== Problem details ==
Every line below from the one containing "kinase: H3L92_02645, H3L92_05180." through the one containing "4-Aminobutyraldehyde + NAD+" must be transcribed exactly. Omit all lines outside that stretch.

[Exercise data]

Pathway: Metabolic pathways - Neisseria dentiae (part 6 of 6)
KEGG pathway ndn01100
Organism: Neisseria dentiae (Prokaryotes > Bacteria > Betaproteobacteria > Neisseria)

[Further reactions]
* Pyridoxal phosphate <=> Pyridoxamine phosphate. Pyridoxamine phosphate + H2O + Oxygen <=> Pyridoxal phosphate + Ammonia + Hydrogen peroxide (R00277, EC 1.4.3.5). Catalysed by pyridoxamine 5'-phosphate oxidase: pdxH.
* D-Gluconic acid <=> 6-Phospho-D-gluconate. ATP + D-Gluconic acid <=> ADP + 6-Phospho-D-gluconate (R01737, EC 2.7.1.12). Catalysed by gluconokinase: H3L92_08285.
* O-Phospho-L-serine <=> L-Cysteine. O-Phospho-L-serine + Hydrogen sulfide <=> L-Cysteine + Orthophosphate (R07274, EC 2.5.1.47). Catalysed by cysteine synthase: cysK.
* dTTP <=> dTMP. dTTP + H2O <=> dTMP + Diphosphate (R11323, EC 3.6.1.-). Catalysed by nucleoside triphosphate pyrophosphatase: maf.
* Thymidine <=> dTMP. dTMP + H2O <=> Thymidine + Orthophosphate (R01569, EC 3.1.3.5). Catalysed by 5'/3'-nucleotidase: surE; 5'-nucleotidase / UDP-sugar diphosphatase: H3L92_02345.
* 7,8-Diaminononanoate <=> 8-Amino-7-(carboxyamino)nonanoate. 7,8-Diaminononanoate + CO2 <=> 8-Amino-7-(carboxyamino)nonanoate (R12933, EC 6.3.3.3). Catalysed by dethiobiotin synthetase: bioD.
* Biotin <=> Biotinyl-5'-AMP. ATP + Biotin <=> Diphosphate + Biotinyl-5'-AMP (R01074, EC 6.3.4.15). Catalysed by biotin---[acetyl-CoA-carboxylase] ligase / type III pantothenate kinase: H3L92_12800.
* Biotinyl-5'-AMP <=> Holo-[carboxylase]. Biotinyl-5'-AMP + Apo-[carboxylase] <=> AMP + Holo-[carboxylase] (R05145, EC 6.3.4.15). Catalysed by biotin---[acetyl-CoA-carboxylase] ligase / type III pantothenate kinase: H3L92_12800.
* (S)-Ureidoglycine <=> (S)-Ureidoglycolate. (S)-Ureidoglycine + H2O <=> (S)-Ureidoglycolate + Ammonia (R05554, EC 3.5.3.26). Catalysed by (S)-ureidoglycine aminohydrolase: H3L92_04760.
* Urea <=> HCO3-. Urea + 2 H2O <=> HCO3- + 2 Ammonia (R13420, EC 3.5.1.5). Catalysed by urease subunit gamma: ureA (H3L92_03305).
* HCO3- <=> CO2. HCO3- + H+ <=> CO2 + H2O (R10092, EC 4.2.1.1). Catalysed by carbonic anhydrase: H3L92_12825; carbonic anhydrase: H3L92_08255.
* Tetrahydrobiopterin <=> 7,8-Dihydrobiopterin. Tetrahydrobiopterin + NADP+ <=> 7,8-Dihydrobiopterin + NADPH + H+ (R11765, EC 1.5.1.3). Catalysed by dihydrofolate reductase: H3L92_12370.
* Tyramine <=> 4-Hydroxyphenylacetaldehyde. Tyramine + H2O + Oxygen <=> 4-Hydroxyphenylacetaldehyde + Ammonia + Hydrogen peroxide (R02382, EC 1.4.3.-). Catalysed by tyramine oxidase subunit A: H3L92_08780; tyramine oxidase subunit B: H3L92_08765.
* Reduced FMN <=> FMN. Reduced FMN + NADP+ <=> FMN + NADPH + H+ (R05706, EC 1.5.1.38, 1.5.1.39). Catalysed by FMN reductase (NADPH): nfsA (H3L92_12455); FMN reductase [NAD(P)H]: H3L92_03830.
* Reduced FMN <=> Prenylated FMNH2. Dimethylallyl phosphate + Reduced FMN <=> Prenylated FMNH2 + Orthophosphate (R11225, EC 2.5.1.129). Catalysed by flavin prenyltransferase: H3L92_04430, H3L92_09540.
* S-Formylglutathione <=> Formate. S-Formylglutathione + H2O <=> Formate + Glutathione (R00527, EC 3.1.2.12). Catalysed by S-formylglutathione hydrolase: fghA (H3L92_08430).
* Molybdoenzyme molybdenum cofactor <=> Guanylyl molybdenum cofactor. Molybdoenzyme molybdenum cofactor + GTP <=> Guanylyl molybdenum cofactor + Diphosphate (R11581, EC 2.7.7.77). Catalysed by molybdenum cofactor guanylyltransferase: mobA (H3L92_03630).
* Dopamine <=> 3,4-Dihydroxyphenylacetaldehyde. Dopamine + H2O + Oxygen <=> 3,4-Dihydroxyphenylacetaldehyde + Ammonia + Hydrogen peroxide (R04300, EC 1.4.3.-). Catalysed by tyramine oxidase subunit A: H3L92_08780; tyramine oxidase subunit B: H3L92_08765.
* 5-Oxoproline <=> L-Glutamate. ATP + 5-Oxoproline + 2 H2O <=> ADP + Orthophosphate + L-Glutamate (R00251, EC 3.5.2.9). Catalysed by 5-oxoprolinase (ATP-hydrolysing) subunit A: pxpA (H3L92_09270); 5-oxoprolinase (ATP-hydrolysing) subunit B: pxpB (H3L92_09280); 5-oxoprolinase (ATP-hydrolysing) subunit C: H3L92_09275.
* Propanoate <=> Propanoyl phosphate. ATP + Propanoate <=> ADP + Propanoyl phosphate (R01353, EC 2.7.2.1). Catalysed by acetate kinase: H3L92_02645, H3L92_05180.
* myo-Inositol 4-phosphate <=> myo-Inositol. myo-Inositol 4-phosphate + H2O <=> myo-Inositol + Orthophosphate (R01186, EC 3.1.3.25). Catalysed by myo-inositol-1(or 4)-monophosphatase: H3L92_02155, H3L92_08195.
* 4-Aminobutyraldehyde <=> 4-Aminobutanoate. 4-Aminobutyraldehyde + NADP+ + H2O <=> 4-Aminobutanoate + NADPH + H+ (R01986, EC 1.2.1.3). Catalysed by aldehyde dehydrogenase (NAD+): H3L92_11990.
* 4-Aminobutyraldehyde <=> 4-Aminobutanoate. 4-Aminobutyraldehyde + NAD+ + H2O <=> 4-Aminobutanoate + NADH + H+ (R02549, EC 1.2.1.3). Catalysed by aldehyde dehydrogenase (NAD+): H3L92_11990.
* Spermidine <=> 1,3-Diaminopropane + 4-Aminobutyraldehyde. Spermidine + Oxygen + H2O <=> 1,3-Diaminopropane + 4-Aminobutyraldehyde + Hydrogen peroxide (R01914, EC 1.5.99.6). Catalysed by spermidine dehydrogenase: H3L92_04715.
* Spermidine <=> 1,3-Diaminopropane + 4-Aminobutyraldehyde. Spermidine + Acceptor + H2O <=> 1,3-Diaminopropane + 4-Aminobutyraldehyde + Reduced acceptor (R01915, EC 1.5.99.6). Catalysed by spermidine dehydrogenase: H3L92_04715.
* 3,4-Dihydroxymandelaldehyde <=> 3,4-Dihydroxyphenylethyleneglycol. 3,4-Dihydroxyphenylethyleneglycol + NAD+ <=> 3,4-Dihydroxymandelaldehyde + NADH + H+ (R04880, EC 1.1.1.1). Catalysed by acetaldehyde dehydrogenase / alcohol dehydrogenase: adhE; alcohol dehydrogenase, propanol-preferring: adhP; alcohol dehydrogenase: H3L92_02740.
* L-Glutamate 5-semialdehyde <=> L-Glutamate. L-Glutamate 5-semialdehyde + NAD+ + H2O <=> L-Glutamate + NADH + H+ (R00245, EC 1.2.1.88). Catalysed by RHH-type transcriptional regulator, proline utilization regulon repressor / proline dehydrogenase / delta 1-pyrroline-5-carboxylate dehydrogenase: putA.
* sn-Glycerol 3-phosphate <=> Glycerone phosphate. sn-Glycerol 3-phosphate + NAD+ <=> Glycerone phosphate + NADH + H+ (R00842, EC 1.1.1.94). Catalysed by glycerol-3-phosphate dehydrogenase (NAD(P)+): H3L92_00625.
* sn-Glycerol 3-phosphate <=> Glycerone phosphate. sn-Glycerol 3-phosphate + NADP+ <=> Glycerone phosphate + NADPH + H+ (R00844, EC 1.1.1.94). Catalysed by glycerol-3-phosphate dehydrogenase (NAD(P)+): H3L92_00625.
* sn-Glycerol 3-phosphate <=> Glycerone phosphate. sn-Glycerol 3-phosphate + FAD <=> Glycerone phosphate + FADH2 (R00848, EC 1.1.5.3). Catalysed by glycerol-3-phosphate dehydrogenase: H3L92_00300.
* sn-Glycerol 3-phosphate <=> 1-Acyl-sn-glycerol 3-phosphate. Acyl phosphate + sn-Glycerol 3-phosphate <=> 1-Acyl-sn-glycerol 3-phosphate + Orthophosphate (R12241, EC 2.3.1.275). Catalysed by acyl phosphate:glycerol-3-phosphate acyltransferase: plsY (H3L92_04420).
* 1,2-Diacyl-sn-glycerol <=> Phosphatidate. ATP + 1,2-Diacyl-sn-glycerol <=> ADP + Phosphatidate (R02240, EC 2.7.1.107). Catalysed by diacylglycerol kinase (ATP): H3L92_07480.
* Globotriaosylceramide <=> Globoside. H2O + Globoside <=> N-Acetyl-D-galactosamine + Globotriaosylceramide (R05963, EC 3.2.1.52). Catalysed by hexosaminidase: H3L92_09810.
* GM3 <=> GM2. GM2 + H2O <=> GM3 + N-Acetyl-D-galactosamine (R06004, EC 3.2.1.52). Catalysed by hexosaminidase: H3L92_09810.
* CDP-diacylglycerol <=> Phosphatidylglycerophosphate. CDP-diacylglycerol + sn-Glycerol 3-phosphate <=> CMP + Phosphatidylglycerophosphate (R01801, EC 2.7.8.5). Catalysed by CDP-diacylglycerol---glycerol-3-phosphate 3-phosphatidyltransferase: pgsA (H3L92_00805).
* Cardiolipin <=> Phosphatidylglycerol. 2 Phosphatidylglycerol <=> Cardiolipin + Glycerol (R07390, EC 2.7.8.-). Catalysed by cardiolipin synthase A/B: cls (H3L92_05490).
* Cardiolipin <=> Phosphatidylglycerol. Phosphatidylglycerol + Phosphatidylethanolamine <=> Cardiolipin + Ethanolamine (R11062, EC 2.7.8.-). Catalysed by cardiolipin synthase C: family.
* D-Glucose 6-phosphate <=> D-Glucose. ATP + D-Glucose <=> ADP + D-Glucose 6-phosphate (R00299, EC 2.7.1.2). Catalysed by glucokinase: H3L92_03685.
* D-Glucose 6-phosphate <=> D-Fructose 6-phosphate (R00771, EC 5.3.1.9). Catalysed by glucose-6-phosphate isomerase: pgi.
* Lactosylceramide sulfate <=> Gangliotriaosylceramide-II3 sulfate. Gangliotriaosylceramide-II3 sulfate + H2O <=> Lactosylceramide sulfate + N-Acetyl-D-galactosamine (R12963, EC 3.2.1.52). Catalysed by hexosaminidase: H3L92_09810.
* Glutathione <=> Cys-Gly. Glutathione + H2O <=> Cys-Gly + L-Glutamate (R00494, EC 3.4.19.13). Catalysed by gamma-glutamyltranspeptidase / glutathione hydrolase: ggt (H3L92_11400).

[/Exercise data]

== Answer section ==
* Propanoate <=> Propanoyl phosphate. ATP + Propanoate <=> ADP + Propanoyl phosphate (R01353, EC 2.7.2.1). Catalysed by acetate kinase: H3L92_02645, H3L92_05180.
* myo-Inositol 4-phosphate <=> myo-Inositol. myo-Inositol 4-phosphate + H2O <=> myo-Inositol + Orthophosphate (R01186, EC 3.1.3.25). Catalysed by myo-inositol-1(or 4)-monophosphatase: H3L92_02155, H3L92_08195.
* 4-Aminobutyraldehyde <=> 4-Aminobutanoate. 4-Aminobutyraldehyde + NADP+ + H2O <=> 4-Aminobutanoate + NADPH + H+ (R01986, EC 1.2.1.3). Catalysed by aldehyde dehydrogenase (NAD+): H3L92_11990.
* 4-Aminobutyraldehyde <=> 4-Aminobutanoate. 4-Aminobutyraldehyde + NAD+ + H2O <=> 4-Aminobutanoate + NADH + H+ (R02549, EC 1.2.1.3). Catalysed by aldehyde dehydrogenase (NAD+): H3L92_11990.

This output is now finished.